## Problem requirements:
Each line from the beginning of the entries below through the line that includes "Caption: are well" must be returned exactly as given.

(Beginning of Recorded information)

Column: NIHMS1006645-supplement-Table_S8.xlsx-Sheet1-Gene_symbol
Caption: are well characterized with respect to compartmental localization and membrane topology (Fig. 2a and **Supplementary Table 8**)
Genes (52): ATP5F1A SDHA UQCRFS1 MT-CO2 ATP5F1C COX8A UQCRB ATP5PD UQCRC1 MT-ND2 NDUFS8 COX6A1 ATP5PB NDUFV2 UQCR10 CYC1 COX6B1 MT-ND4L COX5B COX5A ATP5F1E MT-CO1 ATP5F1B NDUFS3 MT-ATP6 NDUFV1 ATP5MC1 COX7B MT-ND6 COX6C NDUFS2 ATP5PF UQCRH MT-CO3 UQCRC2 ATP5F1D SDHC COX7A1 UQCR11 COX4I1 COX7C MT-CYB MT-ND4 MT-ND3 NDUFS1 SDHD UQCRQ SDHB MT-ND5 ATP5PO MT-ND1 NDUFS7

Column: NIHMS1006645-supplement-Table_S6.xlsx-Biotinylation_Sites-geneSymbol
Caption: sharp contrast, we identified 1,695 biotinylation sites using the antibody-based-enrichment workflow (Fig. 1b and **Supplementary Table 6**)
Genes (743): COX5A RSAD1 GRPEL1 MRPS31 TARS2 CAPZA1 EEF2 MMP16 PLIN3 MARS2 ACOT9 SDHB MTERF3 TIMM44 TUFM FKBP3 SCYL1 MRPL35 ALDH7A1 PPA1 NDUFB3 RTN4IP1 FMR1 MRPS18B SLC25A35 MRPL12 HNRNPM PGAP3 SIRT3 MYH9 ATPAF1 MRPS27 UQCRC2 MTRFR TRMT11 EARS2 CDC14A PNKD KPNA5 FAHD1 ZNF695 RBM25 MT-ATP8 CFL1 YWHAQ NIF3L1 ACTN1 RPS2 MRPS35 SETDB1 CALM2 PITRM1 CDC37 SARS2 NLN NDUFS8 GATD3 MRPS9 RPA2 GTPBP6 GLS RBMX ENSA MICU1 HSCB GUF1 PKM COX7A2L LAP3 DHX9 OXSM MRPL23 PARK7 NOX3 LYPLAL1 GOT2 CBR4 LIAS NDUFV3 C8orf82 COQ9 NTPCR S100A11 THOC1 ICE2 RPS14 HSPA9 NDUFS2 UQCRB IDH2 C4orf33 MRPS5 TOGARAM1 IBA57 BAAT PPM1G PMPCB MPST NDUFAF6 OXA1L RACK1 SUCLA2 MRPL16 DDX3X KYAT3 ELAVL1 PPP2CA HSDL2 DLD PCCA RANGAP1 EIF5A ACSF3 KCNE4 MRPS34 IARS2 GTPBP10 ATAD3A ALAS1 MRPL45 KPNB1 NGRN CNBP ALDH5A1 RPL5 TFB1M MT-ND1 SOD2 ABHD11 NDUFAF1 APRT SCAMP3 PRORP OAT NDUFB4 EXOC1 SUPV3L1 KTN1 IDH3G ERH RPS10 CPSF6 RAB35 UQCRQ CCDC180 SLC25A28 KARS1 ACADM TOP3A RBM3 SLC25A40 MTHFR DBT RUVBL1 SLC44A5 TLN1 NDUFA10 MRPL9 HSP90AB1 MRPL24 SUCLG1 RAB14 HDHD5 AFDN LETM1 HADHB ACSS1 FASTKD2 PPTC7 RIMS2 ACOT2 DNAI3 MRPL27 CDK5RAP1 MRPL21 DDX1 PARP1 ATP5PF EIF4A2 OR2T27 PRC1 AKT2 RPS9 NDUFS1 DCP1B DMAC2L GADD45GIP1 CACNA1D TSG101 FAM162A HNRNPA1 TXN2 MARVELD2 PDE12 COX5B PRDX3 USP46 ELAC2 MRPL15 ATP5F1A QRSL1 RCC1L ANXA2 TIGD2 CAND1 EDC4 PHPT1 ACO2 TTN TBCB TXNRD2 EPS15L1 SDHA DHTKD1 EIF3I GPX1 ACTL6A CLCNKA MTHFD1 SLC25A3 NAA50 COQ5 IDH3A MRPS26 HSPD1 TAMM41 ATP5MK BCKDK NDUFAF4 BAG3 SLC38A11 MRPL49 AARS1 SLC25A13 GPT2 PRMT5 L2HGDH TRIT1 SRSF7 NDUFAB1 CACNA1C MRPL36 ABCC4 RAB1A CERK MRPS15 IMMT LARS2 NDUFB8 HSPA8 TARS1 CCDC51 WARS2 KIF3C PUS1 OXCT2 PER3 UQCRC1 FH PLS3 TUBA1B TMLHE ATP5MG SRSF8 AHCY MSRB2 TUBB4B NDUFB9 AIMP2 PPIP5K2 EIF3L ACADSB MTMR3 LAMTOR1 FDX2 CTPS2 MRPS23 MCU DYNC1H1 SMC4 SHMT2 PDK2 AARS2 VIM CTNNB1 TAGLN2 ECSIT TDRD5 NDUFV2 CS VWA8 HSPA1A ARG2 SLC2A12 SNRNP200 ANGEL2 RAN NIPSNAP2 ATAD3B ST6GALNAC1 NDUFA12 SLC25A42 DOCK10 MRPS7 ALDH1L2 GLUD1 DGUOK PCCB FASTKD4 MRPL58 ACAD10 TRAP1 DNLZ TLCD3B VTA1 SATB1 DCTPP1 ALDH18A1 CORIN PTGR3 KHDRBS1 ATP5IF1 ATP5PO TTC21B EPHA8 EIF3E NDUFAF7 NOA1 SREK1IP1 MRPL47 ETFA BCS1L MYT1L ACTA1 BCKDHA EPRS1 FUS SPG7 YTHDF3 MRPS30 TWNK MMUT ECHDC1 TRMU SLC25A15 GCAT NIPSNAP1 TMEM65 PACSIN2 CYC1 SIRT5 ATPAF2 TMEM223 ALYREF OGDH PDK1 GFM1 SLC25A5 OR2S2 HAGH EEF1B2 ECH1 ETFB MRPL1 MIPEP COASY MALSU1 CHDH ARF3 MRPL11 APEX1 HMGB1 COX4I1 IQGAP1 SLC25A20 GRSF1 ECI2 ALDH6A1 MRM3 PDHB BCLAF1 COX7C CTNND1 SLC25A33 TIMMDC1 SSBP1 MIMS1 MRPS17 HADH PDP2 STOML2 TMEM70 THEM4 RPS13 TRMT5 NASP SLC38A2 NFU1 CPOX OSGEPL1 RAD52 FASTKD5 TRIM65 FAM120A ARL2 TRUB2 SYVN1 PNPLA8 RBBP7 SLC25A11 COPS2 PA2G4 PYCR1 RGPD8 MRPL28 ETHE1 UBE2M RAB7A RPL3 EXOC4 STIP1 TBC1D9 GLRX5 SDHAF3 SFPQ CARHSP1 TST HNRNPA2B1 APC MRPL32 SPTAN1 SLC30A9 PGRMC1 THRAP3 SLIT2 MRPS2 FDPS ACAA2 MRPS18C ATP1A1 NT5DC2 HNRNPL DHX30 NDUFS4 NDUFS7 NDUFS3 PGD IDE PDHA1 NNT AFM TFAM MTFMT COQ6 LMNB1 CCT6A SRSF3 EIF4A1 FDXR MTERF4 VARS2 LYRM7 DTYMK TRUB1 BPHL MRPL13 FASTKD1 EIF4A3 ZNF224 FECH COQ8A PDF ALKBH1 YWHAE CISD3 PDSS1 PREPL TRMT10C MRPS22 CFTR EIF3D RDX HINT2 TOP1MT NME6 SRRM2 MRPS6 NSUN2 MRPL55 OCLN SLC25A16 ALDH1B1 PACRGL CDV3 GUSB PARL MRPL42 AMOT HNRNPC DARS2 TFB2M IMPDH2 PDP1 PDSS2 UQCC2 MRPL41 ZNF30 PFN1 ATXN2L PPA2 ALG11 ABCB7 MRPL34 LRPPRC XPNPEP1 PPEF2 D2HGDH RIMS1 ACTG1 ASNS NIT1 ERAL1 GCDH CAPRIN1 MRPS24 HSPE1 PNPT1 PGAM1 MRPL46 NDUFA2 CYP51A1 PC SPRYD4 CCT4 MCCC2 NARS2 TUBGCP2 SLC1A5 MRPL37 PDCD5 OXNAD1 ETFRF1 ATAD5 ATP5F1B HSPBAP1 NDUFAF3 GUK1 PEBP1 PSMD10 IDH3B CLTC ABHD10 ATP5PB LDHA ISOC2 EIF4H LACTB2 HNRNPH1 HNRNPAB MRPL33 NIPSNAP3A POLG NDUFA6 CLPX EIF1AX SPNS1 DSG2 GATB MRPS16 ACAT1 POLRMT CKB LBR MDH2 POLDIP2 ATP5PD SLC25A24 NDUFAF5 RARS2 SPR COQ3 MACROD1 NDUFS6 RPS3A PMM2 FLNA MGME1 H2BC12L FXR2 TBCA CHCHD1 PCK2 BCAT2 MPHOSPH9 ECHS1 LYRM4 HNRNPH3 LONP1 MRPL54 ACAD8 GFM2 ATP11C ACSF2 DAP3 SDC2 NUCLEOLIN GTPBP8 CRAT PABPC1 VCL HSD17B10 HADHA PCF11 EMD DDX39B PPP1CA EIF3CL G3BP1 CLPP EIF4B MTHFD1L JUP ZNF384 DNAJA1 HSP90B1 MTNAP1 H4C1 BCL9L GCSH MRPL3 METTL15 MRPL38 ADAMTS9 HNRNPA3 MAGOHB TJP1 FOXRED1 LDHB RUVBL2 PLPBP ME2 MRPS25 NFS1 RANBP1 ISCU HARS2 PTPMT1 MTIF2 NDUFB6 PCBD2 MLH3 HMGCL RPL26 UQCC1 PTCD3 HINT1 HPRT1 SPECC1 NT5DC3 MRPL30 ANKIB1 HNRNPK YWHAB HDHD3 CACYBP HNRNPA0 MRPS11 PMPCA MFF SUCLG2 MRPS14 NDUFA7 PAOX G3BP2 CORO7 MRPL40 RPUSD4 CAP1 MRPS18A SND1 PDPR CCDC59 NSUN4 NENF MRPS10 MRPL22 AFG3L2 MTO1 ALDH2 TACO1 PPP1R14B CTTN MTHFD2 ETFDH HSP90AA1 MCUB MRPL39 GLDC MTCL2 SERBP1 RPS12 MRPL20 RFK SFXN1 DNAJC19 MRPL48 CPT2 CIRBP PNPLA3 NDUFA5 SUGT1 TSFM FLNB BCKDHB TIMM50 FKBP4 AASS ATP5F1C NADK2 COQ7 ECI1 PDK3 YARS2 YBX1 GLRX2 H2AX KHSRP KGD4 MATR3 RPUSD3 MRPL14 MRPL19 DNAJA3 TAF15 EEF1D CRYZ NDUFAF2 ACAD9 CPS1 FLAD1 MRPL44 ADGRV1 PYCR2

(End of Recorded information)

## Response to this task:
Column: NIHMS1006645-supplement-Table_S8.xlsx-Sheet1-Gene_symbol
Caption: are well characterized with respect to compartmental localization and membrane topology (Fig. 2a and **Supplementary Table 8**)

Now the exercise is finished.